Stored records
One subsystem of AGORA 1.03 Burkholderia cepacia GG4, a genome-scale metabolic model of Burkholderia cepacia GG4: 18 reactions and 9 genes.

1. Hydrolysis of L-alanyl-L-aspartate
   L-alanyl-L-aspartate + Water <=> L-alanine + L-aspartate(1-)  (cytosol)
   Genes: (g.23290.CDS.5843 or g.23290.CDS.1739 or g.23290.CDS.2265) or g.23290.CDS.1369 or (g.23290.CDS.4509 or g.23290.CDS.4550) or g.23290.CDS.2449 or (g.23290.CDS.4748 or g.23290.CDS.4138) or (g.23290.CDS.4748 or g.23290.CDS.4138)

2. Hydrolysis of L-alanyl-L-glutamine
   L-alanyl-L-glutamine + Water <=> L-alanine + L-glutamine  (cytosol)
   Genes: (g.23290.CDS.2265 or g.23290.CDS.1739 or g.23290.CDS.5843) or g.23290.CDS.1369 or (g.23290.CDS.4550 or g.23290.CDS.4509) or g.23290.CDS.2449 or (g.23290.CDS.4138 or g.23290.CDS.4748) or (g.23290.CDS.4138 or g.23290.CDS.4748)

3. Hydrolysis of L-alanyl-L-glutamate
   L-alanyl-L-glutamate + Water <=> L-alanine + L-glutamate(1-)  (cytosol)
   Genes: (g.23290.CDS.2265 or g.23290.CDS.1739 or g.23290.CDS.5843) or g.23290.CDS.1369 or (g.23290.CDS.4550 or g.23290.CDS.4509) or g.23290.CDS.2449 or (g.23290.CDS.4748 or g.23290.CDS.4138) or (g.23290.CDS.4138 or g.23290.CDS.4748)

4. Hydrolysis of L-alanylglycine
   L-alanylglycine + Water <=> L-alanine + Glycine  (cytosol)
   Genes: (g.23290.CDS.5843 or g.23290.CDS.2265 or g.23290.CDS.1739) or g.23290.CDS.1369 or (g.23290.CDS.4509 or g.23290.CDS.4550) or g.23290.CDS.2449 or (g.23290.CDS.4748 or g.23290.CDS.4138) or (g.23290.CDS.4748 or g.23290.CDS.4138)

5. Hydrolysis of L-alanyl-L-histidine
   L-alanyl-L-histidine + Water <=> L-alanine + L-histidine  (cytosol)
   Genes: (g.23290.CDS.5843 or g.23290.CDS.2265 or g.23290.CDS.1739) or g.23290.CDS.1369 or (g.23290.CDS.4550 or g.23290.CDS.4509) or g.23290.CDS.2449 or (g.23290.CDS.4748 or g.23290.CDS.4138) or (g.23290.CDS.4138 or g.23290.CDS.4748)

6. Hydrolysis of L-alanyl-L-leucine
   L-alanyl-L-leucine + Water <=> L-alanine + L-leucine  (cytosol)
   Genes: (g.23290.CDS.5843 or g.23290.CDS.1739 or g.23290.CDS.2265) or g.23290.CDS.1369 or (g.23290.CDS.4509 or g.23290.CDS.4550) or g.23290.CDS.2449 or (g.23290.CDS.4138 or g.23290.CDS.4748) or (g.23290.CDS.4748 or g.23290.CDS.4138)

7. Hydrolysis of L-alanyl-L-threonine
   L-alanyl-L-threonine + Water <=> L-alanine + L-threonine  (cytosol)
   Genes: (g.23290.CDS.1739 or g.23290.CDS.2265 or g.23290.CDS.5843) or g.23290.CDS.1369 or (g.23290.CDS.4550 or g.23290.CDS.4509) or g.23290.CDS.2449 or (g.23290.CDS.4748 or g.23290.CDS.4138) or (g.23290.CDS.4748 or g.23290.CDS.4138)

8. Hydrolysis of L-methionyl-L-alanine
   Water + L-methionyl-L-alanine <=> L-alanine + L-methionine  (cytosol)
   Genes: (g.23290.CDS.2265 or g.23290.CDS.1739 or g.23290.CDS.5843) or g.23290.CDS.1369 or (g.23290.CDS.4550 or g.23290.CDS.4509) or g.23290.CDS.2449 or (g.23290.CDS.4748 or g.23290.CDS.4138) or (g.23290.CDS.4748 or g.23290.CDS.4138)

9. Hydrolysis of Glycyl-L-methionine
   Glycyl-L-methionine + Water <=> Glycine + L-methionine  (cytosol)
   Genes: (g.23290.CDS.5843 or g.23290.CDS.1739 or g.23290.CDS.2265) or g.23290.CDS.1369 or (g.23290.CDS.4550 or g.23290.CDS.4509) or g.23290.CDS.2449 or (g.23290.CDS.4748 or g.23290.CDS.4138) or (g.23290.CDS.4138 or g.23290.CDS.4748)

10. Hydrolysis of Glycyl-L-asparagine
   Glycyl-L-asparagine + Water <=> L-asparagine + Glycine  (cytosol)
   Genes: (g.23290.CDS.5843 or g.23290.CDS.1739 or g.23290.CDS.2265) or g.23290.CDS.1369 or (g.23290.CDS.4509 or g.23290.CDS.4550) or g.23290.CDS.2449 or (g.23290.CDS.4748 or g.23290.CDS.4138) or (g.23290.CDS.4748 or g.23290.CDS.4138)

11. Hydrolysis of Glycyl-L-aspartate
   Glycyl-L-aspartate + Water <=> L-aspartate(1-) + Glycine  (cytosol)
   Genes: (g.23290.CDS.5843 or g.23290.CDS.1739 or g.23290.CDS.2265) or g.23290.CDS.1369 or (g.23290.CDS.4509 or g.23290.CDS.4550) or g.23290.CDS.2449 or (g.23290.CDS.4748 or g.23290.CDS.4138) or (g.23290.CDS.4138 or g.23290.CDS.4748)

12. Hydrolysis of Glycyl-L-glutamine
   Glycyl-L-glutamine + Water <=> L-glutamine + Glycine  (cytosol)
   Genes: (g.23290.CDS.2265 or g.23290.CDS.1739 or g.23290.CDS.5843) or g.23290.CDS.1369 or (g.23290.CDS.4550 or g.23290.CDS.4509) or g.23290.CDS.2449 or (g.23290.CDS.4138 or g.23290.CDS.4748) or (g.23290.CDS.4138 or g.23290.CDS.4748)

13. Hydrolysis of Glycyl-L-glutamate
   Glycyl-L-glutamate + Water <=> L-glutamate(1-) + Glycine  (cytosol)
   Genes: (g.23290.CDS.2265 or g.23290.CDS.1739 or g.23290.CDS.5843) or g.23290.CDS.1369 or (g.23290.CDS.4509 or g.23290.CDS.4550) or g.23290.CDS.2449 or (g.23290.CDS.4748 or g.23290.CDS.4138) or (g.23290.CDS.4138 or g.23290.CDS.4748)

14. Hydrolysis of Glycylleucine, EC 3.4.11.2
   Glycylleucine + Water <=> Glycine + L-leucine  (cytosol)
   Genes: (g.23290.CDS.5843 or g.23290.CDS.2265 or g.23290.CDS.1739) or g.23290.CDS.1369 or (g.23290.CDS.4550 or g.23290.CDS.4509) or g.23290.CDS.2449 or (g.23290.CDS.4748 or g.23290.CDS.4138) or (g.23290.CDS.4138 or g.23290.CDS.4748)

15. Hydrolysis of Glycylphenylalanine, EC 3.4.11.2, 3.4.13
   Glycylphenylalanine + Water <=> Glycine + L-phenylalanine  (cytosol)
   Genes: (g.23290.CDS.2265 or g.23290.CDS.1739 or g.23290.CDS.5843) or g.23290.CDS.1369 or (g.23290.CDS.4509 or g.23290.CDS.4550) or g.23290.CDS.2449 or (g.23290.CDS.4138 or g.23290.CDS.4748) or (g.23290.CDS.4748 or g.23290.CDS.4138)

16. Hydrolysis of Prolylglycine, EC 3.4.13.18
   Glycylproline + Water <=> Glycine + L-proline  (cytosol)
   Genes: (g.23290.CDS.5843 or g.23290.CDS.1739 or g.23290.CDS.2265) or g.23290.CDS.1369 or (g.23290.CDS.4550 or g.23290.CDS.4509) or g.23290.CDS.2449 or (g.23290.CDS.4748 or g.23290.CDS.4138) or (g.23290.CDS.4138 or g.23290.CDS.4748)

17. Hydrolysis of Glycyl-L-tyrosine
   Glycyl-L-tyrosine + Water <=> Glycine + L-tyrosine  (cytosol)
   Genes: (g.23290.CDS.5843 or g.23290.CDS.1739 or g.23290.CDS.2265) or g.23290.CDS.1369 or (g.23290.CDS.4550 or g.23290.CDS.4509) or g.23290.CDS.2449 or (g.23290.CDS.4138 or g.23290.CDS.4748) or (g.23290.CDS.4138 or g.23290.CDS.4748)

18. Gly-Cys aminopeptidase
   Gly-Cys + Water => L-cysteine + Glycine  (cytosol)
   Genes: (g.23290.CDS.1739 or g.23290.CDS.2265 or g.23290.CDS.5843) or g.23290.CDS.1369 or (g.23290.CDS.4550 or g.23290.CDS.4509) or g.23290.CDS.2449 or (g.23290.CDS.4138 or g.23290.CDS.4748) or (g.23290.CDS.4748 or g.23290.CDS.4138)

Genes: g.23290.CDS.5843, g.23290.CDS.1739, g.23290.CDS.2265, g.23290.CDS.1369, g.23290.CDS.4509, g.23290.CDS.4550, g.23290.CDS.2449, g.23290.CDS.4748, g.23290.CDS.4138

Subsystem: Peptide metabolism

Work order
Retype, exactly and in full, the lines above from the one containing "8. Hydrolysis of L-methionyl-L-alanine" through the one containing "Water + L-methionyl-L-alanine".

Output of the task
8. Hydrolysis of L-methionyl-L-alanine
   Water + L-methionyl-L-alanine <=> L-alanine + L-methionine  (cytosol)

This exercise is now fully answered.